PAR CONTRE NOUS, NOUS ATTENDONS POUR VOUS QU'ALLAH VOUS ATTEIGNE EN VOUS FAISANT ENCOURIR UN TOURMENT (ESCHATOLOGIQUE ) POUR VOUS OU QUE CELA SOIT DE NOS MAINS ; ALORS ATTENDEZ DONC ET NOUS AUSSI NOUS ATTENDONS ! (guettez nous donc ; nous faisons de même à votre égard )
LA FRACTION SAUVEE, AL-FIRQA AL-NADJIYA
"Que toutes les nations se soient liguées contre nous ne peut que renforcer notre certitude que nous sommes sur la bonne voie" Abou Bakr al-Baghdadi
Al Baghdadi affirme notamment que ses sympathisants sont le "groupe sauvé"
Cette notion ne relève pas du Coran ni de l'époque du Coran ni de la société du Coran mais des représentations, issues des sociétés postérieures pas avant le 9e s (début) avec un développement ultérieur. C'est l'idée que devant les divisions de l'islam, seul un groupe sera sauvé. On peut penser que l'on se trouve alors en face d'une résurgence de l'idéologie du "reste (sauvé)" biblique (d'Israel, de Jacob, de Juda qui se prolonge dans le christianisme et dans l'Apocalypse 7, 3-8).
La vision musulmane qui se fait jour dans le milieu des compilateurs de traditions qui constituent le corpus des paroles prêtées à Muhammad mais aussi à d'autres figures bibliques à travers une littérature dite des isrâ'îliyât, à comprendre comme "récits des Fils d'Israël". Tout cela est puisé dans le fonds composite des traditions aussi bien juives que chrétiennes, textes canoniques mais aussi bien entendu apocryphes variés, voire dans d'autres fonds comme celui de la tradition indo-iranienne.
LA TRADITION DU GROUPE SAUVÉ
On voit ainsi apparaître au milieu du 9e s dans le corpus des traditions d'Ibn Hanbal (m 856) une tradition qui fait dire au prophète :
"Les Fils d'Israël se sont divisés en 71 fractions dont 70 ont été anéanties et dont une seule a survécu ; ma umma (à l'époque à comprendre comme les musulmans donc comme communauté) se divisera en 72 fractions dont 71 seront anéanties et dont une seule sera préservée, khalasat ; ils (ses compagnons) lui demandent alors : laquelle ? Il répond à deux reprises : al-djamâ'a (le groupe uni)".
Il faut savoir que la tendance hanbalité qui est à l'origine du sunnisme était connue sous le nom de ahl al-sunna wa-l-djamâ'a, les "gens de la voie (du Prophète) et du groupe resté uni". Les différents mouvements qui ,à partir de là ,vont revendiquer d'être la fraction sauvée ont pour caractéristique commune de se revendiquer au même titre du Coran et du corpus (plus tardif) du hadîth prophétique contrairement aux théologiens plus anciens (les mu'tazilites) qui ont toujours refusé toute validité au Hadith en voie de constitution (à partir surtout du début du 9e s).
En dehors de cette référence aux deux corpus conjoints, il y aura entre ces nouveaux sunnites des luttes souvent féroces notamment entre les théologiens acharites et les hanbalites.
L'expression actuelle la plus extrême - à laquelle se rattache idéologiquement Daesh - est le sunnisme d'origine hanbalite mais totalement exacerbé par l'idéologie wahhabite, né au milieu du 18e qui pratique le takfîr, anathémisation et meurtre des membres de toutes autres fractions musulmanes.
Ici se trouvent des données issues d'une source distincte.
59. Phosphatidate transport via ABC system (n-C14:0, periplasm)
   ATP [cytosol] + H2O [cytosol] + 1,2-ditetradecanoyl-sn-glycerol 3-phosphate [cytosol] -> ADP [cytosol] + H+ [cytosol] + Phosphate [cytosol] + 1,2-ditetradecanoyl-sn-glycerol 3-phosphate [periplasm]
   Genes: WP_019135470.1 or WP_019137339.1

60. Phosphatidate transport via ABC system (n-C16:0, periplasm)
   ATP [cytosol] + H2O [cytosol] + 1,2-dihexadecanoyl-sn-glycerol 3-phosphate [cytosol] -> ADP [cytosol] + H+ [cytosol] + Phosphate [cytosol] + 1,2-dihexadecanoyl-sn-glycerol 3-phosphate [periplasm]
   Genes: WP_019135470.1 or WP_019137339.1

61. Phosphatidate transport via ABC system (n-C16:1, periplasm)
   ATP [cytosol] + H2O [cytosol] + 1,2-dihexadec-9-enoyl-sn-glycerol 3-phosphate [cytosol] -> ADP [cytosol] + H+ [cytosol] + Phosphate [cytosol] + 1,2-dihexadec-9-enoyl-sn-glycerol 3-phosphate [periplasm]
   Genes: WP_019135470.1 or WP_019137339.1

62. Phosphatidate transport via ABC system (n-C18:0, periplasm)
   ATP [cytosol] + H2O [cytosol] + 1,2-dioctadecanoyl-sn-glycerol 3-phosphate [cytosol] -> ADP [cytosol] + H+ [cytosol] + Phosphate [cytosol] + 1,2-dioctadecanoyl-sn-glycerol 3-phosphate [periplasm]
   Genes: WP_019135470.1 or WP_019137339.1

63. Phosphatidate transport via ABC system (n-C18:1, periplasm)
   ATP [cytosol] + H2O [cytosol] + 1,2-dioctadec-11-enoyl-sn-glycerol 3-phosphate [cytosol] -> ADP [cytosol] + H+ [cytosol] + Phosphate [cytosol] + 1,2-dioctadec-11-enoyl-sn-glycerol 3-phosphate [periplasm]
   Genes: WP_019135470.1 or WP_019137339.1

64. Phosphatidylethanolamine transport via ABC system (n-C12:0, periplasm)
   ATP [cytosol] + H2O [cytosol] + Phosphatidylethanolamine (didodecanoyl, n-C12:0) [cytosol] -> ADP [cytosol] + H+ [cytosol] + Phosphate [cytosol] + Phosphatidylethanolamine (didodecanoyl, n-C12:0) [periplasm]
   Genes: WP_019135470.1 or WP_019137290.1 or WP_019137339.1

65. Phosphatidylethanolamine transport via ABC system (n-C14:0, periplasm)
   ATP [cytosol] + H2O [cytosol] + Phosphatidylethanolamine (ditetradecanoyl, n-C14:0) [cytosol] -> ADP [cytosol] + H+ [cytosol] + Phosphate [cytosol] + Phosphatidylethanolamine (ditetradecanoyl, n-C14:0) [periplasm]
   Genes: WP_019135470.1 or WP_019137339.1

66. Phosphatidylethanolamine transport via ABC system (n-C14:1, periplasm)
   ATP [cytosol] + H2O [cytosol] + Phosphatidylethanolamine (ditetradec-7-enoyl, n-C14:1) [cytosol] -> ADP [cytosol] + H+ [cytosol] + Phosphate [cytosol] + Phosphatidylethanolamine (ditetradec-7-enoyl, n-C14:1) [periplasm]
   Genes: WP_019135470.1 or WP_019137339.1

67. Phosphatidylethanolamine transport via ABC system (n-C16:0, periplasm)
   ATP [cytosol] + H2O [cytosol] + Phosphatidylethanolamine (dihexadecanoyl, n-C16:0) [cytosol] -> ADP [cytosol] + H+ [cytosol] + Phosphate [cytosol] + Phosphatidylethanolamine (dihexadecanoyl, n-C16:0) [periplasm]
   Genes: WP_019135470.1 or WP_019137290.1 or WP_019137339.1

68. Phosphatidylethanolamine transport via ABC system (n-C16:1, periplasm)
   ATP [cytosol] + H2O [cytosol] + Phosphatidylethanolamine (dihexadec-9enoyl, n-C16:1) [cytosol] -> ADP [cytosol] + H+ [cytosol] + Phosphate [cytosol] + Phosphatidylethanolamine (dihexadec-9enoyl, n-C16:1) [periplasm]
   Genes: WP_019135470.1 or WP_019137290.1 or WP_019137339.1

69. Phosphatidylethanolamine transport via ABC system (n-C18:0, periplasm)
   ATP [cytosol] + H2O [cytosol] + Phosphatidylethanolamine (dioctadecanoyl, n-C18:0) [cytosol] -> ADP [cytosol] + H+ [cytosol] + Phosphate [cytosol] + Phosphatidylethanolamine (dioctadecanoyl, n-C18:0) [periplasm]
   Genes: WP_019135470.1 or WP_019137290.1 or WP_019137339.1

70. Phosphatidylethanolamine transport via ABC system (n-C18:1, periplasm)
   ATP [cytosol] + H2O [cytosol] + Phosphatidylethanolamine (dioctadec-11-enoyl, n-C18:1) [cytosol] -> ADP [cytosol] + H+ [cytosol] + Phosphate [cytosol] + Phosphatidylethanolamine (dioctadec-11-enoyl, n-C18:1) [periplasm]
   Genes: WP_019135470.1 or WP_019137290.1 or WP_019137339.1

71. Phosphatidylglycerol transport via ABC system (n-C12:0, periplasm)
   ATP [cytosol] + H2O [cytosol] + Phosphatidylglycerol (didodecanoyl, n-C12:0) [cytosol] -> ADP [cytosol] + H+ [cytosol] + Phosphate [cytosol] + Phosphatidylglycerol (didodecanoyl, n-C12:0) [periplasm]
   Genes: WP_019135470.1 or WP_019137339.1

72. Phosphatidylglycerol transport via ABC system (n-C14:0, periplasm)
   ATP [cytosol] + H2O [cytosol] + Phosphatidylglycerol (ditetradecanoyl, n-C14:0) [cytosol] -> ADP [cytosol] + H+ [cytosol] + Phosphate [cytosol] + Phosphatidylglycerol (ditetradecanoyl, n-C14:0) [periplasm]
   Genes: WP_019135470.1 or WP_019137339.1

73. Phosphatidylglycerol transport via ABC system (n-C16:0, periplasm)
   ATP [cytosol] + H2O [cytosol] + Phosphatidylglycerol (dihexadecanoyl, n-C16:0) [cytosol] -> ADP [cytosol] + H+ [cytosol] + Phosphate [cytosol] + Phosphatidylglycerol (dihexadecanoyl, n-C16:0) [periplasm]
   Genes: WP_019135470.1 or WP_019137339.1

74. Phosphatidylglycerol transport via ABC system (n-C18:0, periplasm)
   ATP [cytosol] + H2O [cytosol] + Phosphatidylglycerol (dioctadecanoyl, n-C18:0) [cytosol] -> ADP [cytosol] + H+ [cytosol] + Phosphate [cytosol] + Phosphatidylglycerol (dioctadecanoyl, n-C18:0) [periplasm]
   Genes: WP_019135470.1 or WP_019137339.1

75. Phosphatidylglycerol transport via ABC system (n-C18:1, periplasm)
   ATP [cytosol] + H2O [cytosol] + Phosphatidylglycerol (dioctadec-11-enoyl, n-C18:1) [cytosol] -> ADP [cytosol] + H+ [cytosol] + Phosphate [cytosol] + Phosphatidylglycerol (dioctadec-11-enoyl, n-C18:1) [periplasm]
   Genes: WP_019135470.1 or WP_019137339.1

Daech s'affiche manifestement dans ce texte comme étant la "fraction sauvée" qu'il faut rejoindre si on veut assurer son salut dans l'au delà.
La représentation du "reste sauvé" biblique est subrepticement évoqué dans le Coran non pas en utilisant la terminologie hébraîque du she'âr, le "reste" que l'on trouve dans les textes canoniques (notamment Isaïe10, 20) mais à partir de la racine arabe BQY (rester , subsister).On en trouve un écho dans la sourate 11 verset 116. mais cette représentation d'un groupe, ûlû al-baqiyya, de survivants (à toutes les catastrophes qui ont accablé les Hébreux de la haute antiquité ; évidemment c'est nous qui savons cela pas le Coran) . ne trouve pas de point d'accroche dans la société d'origine constituée de groupes multiples.
C'est ainsi que tout de suite après l'évocation du groupe sauvé des générations (bibliques) antérieures de 11, 116, intervient l'affirmation selon laquelle Allah (divinité respectueuse des alliances conclues) ne saurait être injuste (envers ses alliés ). Allah ne fait pas disparaître les peuples qui se conduisent bien. En Arabie il n'y a pas comme au Proche Orient la phobie de l'envahisseur. Donc si la société est constituée de groupes multiples c'est que la divinité l'a voulu. C'est de cette manière qu'il faut comprendre 11, 117 : "si ton Seigneur l'avait voulu il aurait fait des hommes un peuple/tribu unique (mais il ne l'a pas fait ; la réalité anthropologique multiple de la société d'origine s'impose au discours) alors que (vous passez votre temps) à être en désaccord"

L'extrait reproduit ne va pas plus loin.